I hate overused buzzwords. Sure, I want you to pay down teacher debt and build your financial wellbeing.
I just hate the word “side hustle,” that’s all. It reminds me of a bunch of hamsters fighting to get on the same wheel.
“Side hustle” sounds like a hobby, a holiday bartending job or summer nannying for a friend.
Words matter, and I hate buzzwords.
I started hating buzzwords the first time I went to the Xtreme games.
I’m not going to lie—It was pretty cool watching some guy barrel into a bunch of hay bales when one wrong breeze would’ve sent him crashing through the second-story window of the First Baptist Church.
But the next day the word was everywhere—barf!
Xtreme toothpaste, Xtreme flavored Doritos, Xtreme decaf coffee…
You name it. It was XTREME.
Nowhere are there more buzzwords than in marketing—and education.
I once wrote my (oppressive evaluation) goals with a buzzword generator.
My real from-the-heart goals got rejected. “Not enough of a stretch.”
That’s a story for another day. For now, here’s what I said:
I said, “I'm going to walk away and pretend to think deeply about this. I’ll come back in a week with new goals, which you’ll approve, but they’ll be written with a buzzword generator.”
That’s exactly what happened.
That’s the type of thing I picture when I hear “side hustle.” Nonsense tasks, smoke and mirrors…a hamster wheel. Teachers scurrying around with second and third jobs, treading water.
That’s not the goal here—it’s two things:
Recognizing and charging for your value
Building on it.
I’m talking monetary “value” not fluffy-emotional value. It’s time to replace the word “side hustle” (second, third, or fourth teacher jobs) with a new thought pattern. Let’s say this: “We’re building.”
I used to build two things as a teacher—stockpiles of “just in case” stuff, and debt.
Does that sound like you? Then definitely start with the No Spend Challenge (don’t worry…it’s pay what you want, even free, but feel free to send me a million bucks when you’ve made a few yourself…).
Stop spending in your classroom.
When you do, you’ll give yourself the biggest raise you’ve seen in a while.
Next, think… “If I could do something I love and am good at—and people would pay me for it (besides teaching) —what would that be?"
[Note: I bet you didn’t say “Hustle around on the side.”]
What’s the action verb you love best?
Do that. If you don’t know how just yet, watch people already doing “that” who make money doing those things. Who are the best of the best? What are they doing?
Study them closely. Chances are they’ve got an income stream.
Whether it’s consulting, creating content, courses, or providing services, they’re probably getting paid. You could be, too.
The first step is to see your talents for what they are and stop giving them away for free. Once you learn to say “Here are my rates,” you’ll find future opportunities.

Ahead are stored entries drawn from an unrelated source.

# RNA processing > pre-mRNA splicing > U2-type-intron-specific major spliceosome > U1 small nuclear ribonucleoprotein particle (snRNP) > protein factor (U1C)

Organism: Zoysia japonica ssp. nagirizaki
Source: MapMan bin assignment (PLAZA 5.0)

Genes assigned to this bin (2):
- Zjn_sc00047.1.g01300.1.sm.mkhc
- Zjn_sc00138.1.g00640.1.sm.mkhc

Identifier: 16.2.1.1.3
Parent terms: is a RNA processing > pre-mRNA splicing > U2-type-intron-specific major spliceosome > U1 small nuclear ribonucleoprotein particle (snRNP)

Then, your job will be to say “yes” to the right ones.
It’s a journey. And it’s hard. And yes, everyone hustles—but we’re building intentionally for the future.
What’s the goal?
The goal isn’t to take a few crumbs from the freelancing table—it’s financial growth and career advancement. Sadly, in education “growth” is often defined as sub-par “professional development,” recertification nonsense, high-priced grad degrees, or National Certification that costs three times the price of my first car.
Don’t fall into the “spend more to ‘learn’” trap here. Learning is everywhere. You don’t have to spend a dime to grow, learn, expand, and find great ideas—especially if you don’t have one to spare.

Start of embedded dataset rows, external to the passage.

AGORA2 Lysinibacillus sphaericus OT4b49: Glycolysis/gluconeogenesis
Organism: Lysinibacillus sphaericus OT4b49
21 reactions and 27 genes.
Reactions are grouped by the subsystem they have in other AGORA2 strains.

1. alcohol dehydrogenase (ethanol) (ALCD2x), EC 1.1.1.1, 1.1.1.71
   Ethanol + NAD+ ⇌ Acetaldehyde + H+ + NADH  (cytoplasm)
   Genes: Lysinibacillus_sphaericus_OT4b49__.RAST.CDS.2953 or Lysinibacillus_sphaericus_OT4b49__.RAST.CDS.674 or Lysinibacillus_sphaericus_OT4b49__.RAST.CDS.184 or Lysinibacillus_sphaericus_OT4b49__.RAST.CDS.2217

2. Aldehyde Dehydrogenase (Acetaldehyde, NAD) (ALDD2x), EC 1.2.1.3, 1.2.1.5
   Acetaldehyde + H2O + NAD+ → Acetate + 2 H+ + NADH  (cytoplasm)
   Genes: Lysinibacillus_sphaericus_OT4b49__.RAST.CDS.2219 or Lysinibacillus_sphaericus_OT4b49__.RAST.CDS.3932 or Lysinibacillus_sphaericus_OT4b49__.RAST.CDS.154 or Lysinibacillus_sphaericus_OT4b49__.RAST.CDS.1066 or Lysinibacillus_sphaericus_OT4b49__.RAST.CDS.675 or Lysinibacillus_sphaericus_OT4b49__.RAST.CDS.3936

3. Acetyl Coenzyme A Synthetase (ACS), EC 6.2.1.1
   Acetate + ATP + CoA → Acetyl-CoA + AMP + Diphosphate  (cytoplasm)
   Genes: Lysinibacillus_sphaericus_OT4b49__.RAST.CDS.2962

4. pyruvate dehydrogenase (dihydrolipoamide) reversible (PDHbr), EC 2.3.1.12
   S-Acetyldihydrolipoamide + CoA ⇌ Acetyl-CoA + dihydrolipoamide  (cytoplasm)
   Genes: Lysinibacillus_sphaericus_OT4b49__.RAST.CDS.235

5. pyruvate dehydrogenase (dihydrolipoamide dehydrogenase) (PDHc), EC 1.8.1.4
   dihydrolipoamide + NAD+ → H+ + lipoamide + NADH  (cytoplasm)
   Genes: Lysinibacillus_sphaericus_OT4b49__.RAST.CDS.2334 or Lysinibacillus_sphaericus_OT4b49__.RAST.CDS.151 or Lysinibacillus_sphaericus_OT4b49__.RAST.CDS.236

6. aldehyde dehydrogenase D glyceraldehyde NAD (ALDD8x)
   D-Glyceraldehyde + H2O + NAD+ → D-glycerate + 2 H+ + NADH  (cytoplasm)
   Genes: Lysinibacillus_sphaericus_OT4b49__.RAST.CDS.2219 or Lysinibacillus_sphaericus_OT4b49__.RAST.CDS.1066 or Lysinibacillus_sphaericus_OT4b49__.RAST.CDS.154 or Lysinibacillus_sphaericus_OT4b49__.RAST.CDS.3932 or Lysinibacillus_sphaericus_OT4b49__.RAST.CDS.3936 or Lysinibacillus_sphaericus_OT4b49__.RAST.CDS.675

7. Enolase (ENO), EC 4.2.1.11
   D-Glycerate 2-phosphate ⇌ H2O + Phosphoenolpyruvate  (cytoplasm)
   Genes: Lysinibacillus_sphaericus_OT4b49__.RAST.CDS.3216

8. Pyruvate Kinase (PYK), EC 2.7.1.40
   ADP + H+ + Phosphoenolpyruvate → ATP + Pyruvate  (cytoplasm)
   Genes: Lysinibacillus_sphaericus_OT4b49__.RAST.CDS.2893

9. fructose-1-phosphate kinase (FRUK), EC 2.7.1.56
   ATP + D-Fructose 1-phosphate → ADP + D-Fructose 1,6-bisphosphate + H+  (cytoplasm)
   Genes: unknown gene and Lysinibacillus_sphaericus_OT4b49__.RAST.CDS.131

10. Fructose-Bisphosphate Aldolase (FBA), EC 4.1.2.13
   D-Fructose 1,6-bisphosphate ⇌ Dihydroxyacetone phosphate + Glyceraldehyde 3-phosphate  (cytoplasm)
   Genes: Lysinibacillus_sphaericus_OT4b49__.RAST.CDS.4499

11. Triose-Phosphate Isomerase (TPI), EC 5.3.1.1
   Dihydroxyacetone phosphate ⇌ Glyceraldehyde 3-phosphate  (cytoplasm)
   Genes: Lysinibacillus_sphaericus_OT4b49__.RAST.CDS.3218

12. Glyceraldehyde-3-Phosphate Dehydrogenase (GAPD), EC 1.2.1.12, 1.2.1.59
   Glyceraldehyde 3-phosphate + NAD+ + phosphate ⇌ 3-Phospho-D-glyceroyl phosphate + H+ + NADH  (cytoplasm)
   Genes: Lysinibacillus_sphaericus_OT4b49__.RAST.CDS.3220

13. D-Glyceraldehyde-3-phosphate:NADP+ oxidoreductase(phosphorylating) (GAPD_NADP), EC 1.2.1.13, 1.2.1.59
   Glyceraldehyde 3-phosphate + NADP+ + phosphate ⇌ 3-Phospho-D-glyceroyl phosphate + H+ + NADPH  (cytoplasm)
   Genes: Lysinibacillus_sphaericus_OT4b49__.RAST.CDS.2876

14. Phosphoglycerate Kinase (PGK), EC 2.7.2.3
   3-Phospho-D-glycerate + ATP ⇌ 3-Phospho-D-glyceroyl phosphate + ADP  (cytoplasm)
   Genes: Lysinibacillus_sphaericus_OT4b49__.RAST.CDS.3219

15. Fructose-Bisphosphatase (FBP), EC 3.1.3.11
   D-Fructose 1,6-bisphosphate + H2O → D-Fructose 6-phosphate + phosphate  (cytoplasm)
   Genes: Lysinibacillus_sphaericus_OT4b49__.RAST.CDS.4502

16. Phosphofructokinase (PFK), EC 2.7.1.11
   ATP + D-Fructose 6-phosphate → ADP + D-Fructose 1,6-bisphosphate + H+  (cytoplasm)
   Genes: Lysinibacillus_sphaericus_OT4b49__.RAST.CDS.2894

17. Hexokinase (D-Glucose:ATP) (HEX1), EC 2.7.1.1, 2.7.1.2
   ATP + D-glucose → ADP + D-Glucose 6-phosphate + H+  (cytoplasm)
   Genes: Lysinibacillus_sphaericus_OT4b49__.RAST.CDS.133

18. Phosphoglucomutase (PGMT), EC 5.4.2.2, 5.4.2.5, 5.4.2.8
   D-Glucose 1-phosphate ⇌ D-Glucose 6-phosphate  (cytoplasm)

19. ATPD-glucose 6-phosphotransferase (HEXb), EC 2.7.1.1
   ATP + beta D-glucose → ADP + beta-D-glucose 6-phosphate + H+  (cytoplasm)
   Genes: Lysinibacillus_sphaericus_OT4b49__.RAST.CDS.133

20. Phosphofructokinase (PFK_2), EC 2.7.1.11
   ATP + D-Tagatose 6-phosphate → ADP + H+ + D-Tagatose 1,6-biphosphate  (cytoplasm)
   Genes: (Lysinibacillus_sphaericus_OT4b49__.RAST.CDS.131 and unknown gene) or Lysinibacillus_sphaericus_OT4b49__.RAST.CDS.2894

21. Phosphoglycerate Mutase (PGM), EC 5.4.2.1, 5.4.2.11, 5.4.2.12
   D-Glycerate 2-phosphate ⇌ 3-Phospho-D-glycerate  (cytoplasm)
   Genes: Lysinibacillus_sphaericus_OT4b49__.RAST.CDS.3217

Learning and ideas are all around you—even in your YouTube and Pinterest feeds right now.
Many of your talents and passions are paychecks and invoices waiting to happen.
Are you a fixer? You could be a consultant, write policy papers, work in a think tank, or join (or start) a startup.
Are you a storyteller? You might be an author, a course creator, a consultant, a YouTuber, a content creator, or someone who figures out how to fix the gaps, cut through the red tape, and build the next generation of learning.
Are you an organizer or explainer? You might discover your schools are transferable--and highly marketable--in another field. You could be a project manager or corporate trainer.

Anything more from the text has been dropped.